The number of uncertain results achieved with the UBT is 2 against 6 for the IgG test, which decreases the number of extra diagnostics for patients. The percentage of true positive results is 75%, and the percentage of true negative results is 75%.

The results of this experiment show that the obtained values are in good agreement with the typical values measured in other works [13,14,15,16,17,18,19,20,21,22]. Comparing UBT results with IgG, the number of true negative results was 100%. Yet we cannot describe the result as 100% specifically due to the small size of the group and the lack of information about participants. The number of true positive results was 75% (4/7 results) and 24% (3 results) was obtained as an uncertain result. The false-negative results obtained are explained by the inaccuracy during the UBT sampling process (not all participants had not eaten within 6 h prior to sampling). The lesser number of uncertain results was obtained in comparison to the NDIR method, which is an advantage of Raman spectroscopy. Although the sensitivity, specificity, and accuracy should be measured for a larger population to be generalized.

4. Discussion

In this work, for the first time to our knowledge, Raman spectroscopy was demonstrated not only as an accurate method for the isotope analysis of human breath, but was also specified as a Helicobacter pylori diagnosing instrument in comparison with an IgG diagnostic.
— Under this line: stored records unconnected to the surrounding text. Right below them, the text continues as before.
# EBF4 (EBF transcription factor 4)

Organism: Homo sapiens
Source: ChEA3 tissue library, liver
Content: genes co-expressed with the factor in samples of this tissue

Co-expressed genes (300):
SLC1A3, PRSS46P, PLEKHH1, FLRT3, CRELD1, TBC1D3K, PKDCC, MAGED4B, HNRNPA1P27, SPINT1, AFP, COL4A6, COL4A5, SPINK1, CLSTN3, CXCL17, PDIA4, CASK, CEACAM19, CAPRIN2, RP11-420K14.1, CAPN12, LGI4, RAB15, HSP90B1,
S100A13, ANAPC4, PDIA6, GPC3, ZNF204P, MS4A18, DRAXINP1, AK4, PDIA3, GGTLC5P, MAGED1, HYOU1, HSPA5, VN1R51P, GGT3P, RGL3, OCLN, MANF, ASXL1, FYRD1, HS6ST2, RAB17, DUSP13B, TSPYL2, ZNF558,
FAM193B, ESRP1, PRKCSH, RPRM, ZMYM3, SMARCA1, ZNF761, ZG16, TOP3B, TMEM50B, OFD1, DNAJB11, PTPRM, RP5-1187M17.10, CRELD2, LCN9, PGF, KLB, RFX6, LAMA1, CPT1B, AKAP17A, MST1, PDCL3P4, AC226119.4,
FAM9A, IGSF3, OR8Q1P, MOV10, GGA3, PWWP3B, MOSPD1, MERTK, AFDN, ACAP3, GAS2L1P2, PDIA5, ATP2A2, BCORL1, MIA-RAB4B, NRDC, ZNF223, SCMH1, KCND1, TCF7L1, OTX2, OOSP2, ZNF177, WASH6P, FLRT2,
NECTIN2, MYO3A, F11R, GOLM1, CTD-2331H12.5, MBD1, AP1G2, NAP1L4P1, PHF8, CHKB-CPT1B, SLC25A36, SCAP, IHH, ZNF160, OVOL2, GRIPAP1, WASH2P, MOGS, PARM1, HNRNPA1P64, AC013268.3, HOOK2, STX3, FMOD, NUCB1,
CH17-248H7.2, BRICD5, ZBTB40, RCBTB1, TAF1C, ZDHHC9, HERPUD1, PI4KAP2, C5, SLC29A2, SYTL5, GBF1, HOOK3, JADE3, ZNF165, LTK, ALOX15B, ANO9, AC078899.3, CNKSR1, CLDN18, OCRL, SSXP10, CAPN14, PLXNA3,
BATF3, H2AP, P2RY6, CYMP, SYT6, CALR, NEU1, GANAB, DAGLA, SEMA6A, KDM5C, GGTLC3, RRBP1, SIPA1L1, ZNF211, REEP1, SKIC2, DOCK3, TRPV6, NINL, PVR, FGB, TMED9, SALL4, HEPH,
CGN, ZSCAN12P1, CCDC120, SLC25A29, MSTO1, RP11-560L11.1, PRSS45P, HMGB3P31, CBX3P6, PRDX4, VANGL2, ATP9A, APBB1, ZNF189, TRNP1, ZSCAN4, ABCA7, BIN1, RP3-407E4.2, CTD-2503O16.1, SLC26A11, ZNF614, ENTREP2, TNFRSF10B, CDC42BPG,
DMRTC1B, SOAT2, CCNL2, DCAF5, CDX2, ATG4B, KPNA3, ALPK3, PTOV1, UBE2Q2, RP11-417L14.1, GSTA8P, MOB3B, POFUT2, SLC12A4, CLDN6, MSTO2P, ACADVL, TFCP2L1, MAPK8IP3, BCAM, CAMSAP3, TBL1X, EPCAM, SERPINA7,
FZD5, VSTM5, RFPL3, EGFL8, GBA2, LL0XNC01-131B10.2, CACNA1F, RP11-114H24.2, CDH1, ERP44, MIS12, ISX, UNC93A, NFRKB, RAB5B, MEP1A, FAM219B, TYRO3, LMTK3, SURF4, RCC2P6, SUPT5H, EDA, RGPD6, STT3A,
MIER3, ACSL4, MUTYH, TMEM164, NSUN7, F2RL1, UBA1, TBC1D3L, MORF4L2, PHF1, DDOST, WDR6, DNAJC3, HIF3A, NEDD4L, ST8SIA2, RPN2, LAMB2, SOS1, FOXP4, RBM6, TMEM94, AP3D1, OTUD5, GOLGA6L4,
DDIT3, CNOT11, RNF215, GUSB, LHFPL2, TOP6BL, MYRFL, C1QL2, MANBA, PRPF39, IGF2BP2, GATA4, GRIP1, LMBR1L, CNOT3, CDK11A, ERP29, ZNF391, TCAF1, FNBP4, CLEC18C, ASB12, EDA2R, ELP1, SEC31A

The ¹³CO₂ volume fraction error had the greatest effect on the obtained results. The measurement uncertainty has included the device measurement error. To reduce this influence, a new quantification method and a pressure-dependent correction factor have been proposed. The method for estimating the amount of a specific component in a sample, based on the area under the Raman spectrum calculation and presented in this work, made it possible to reduce the measurement uncertainty by a factor of three. The evaluation of the spectral broadening influence on the results obtained provided a 40% reduction in the measurement uncertainty due to the introduction of a correction coefficient into the calculation. Using all the methods described above, the device error was up to 5%, resulting in the δ¹³C measurement uncertainty becoming 6%. All results are in good agreement with the results obtained in other works.

The influence of the methodology for making measurements and obtaining samples, as well as the method of calculation, affects the results obtained. Further research is required with more attention to the UBT procedure to assess accuracy and specificity compared to other methods.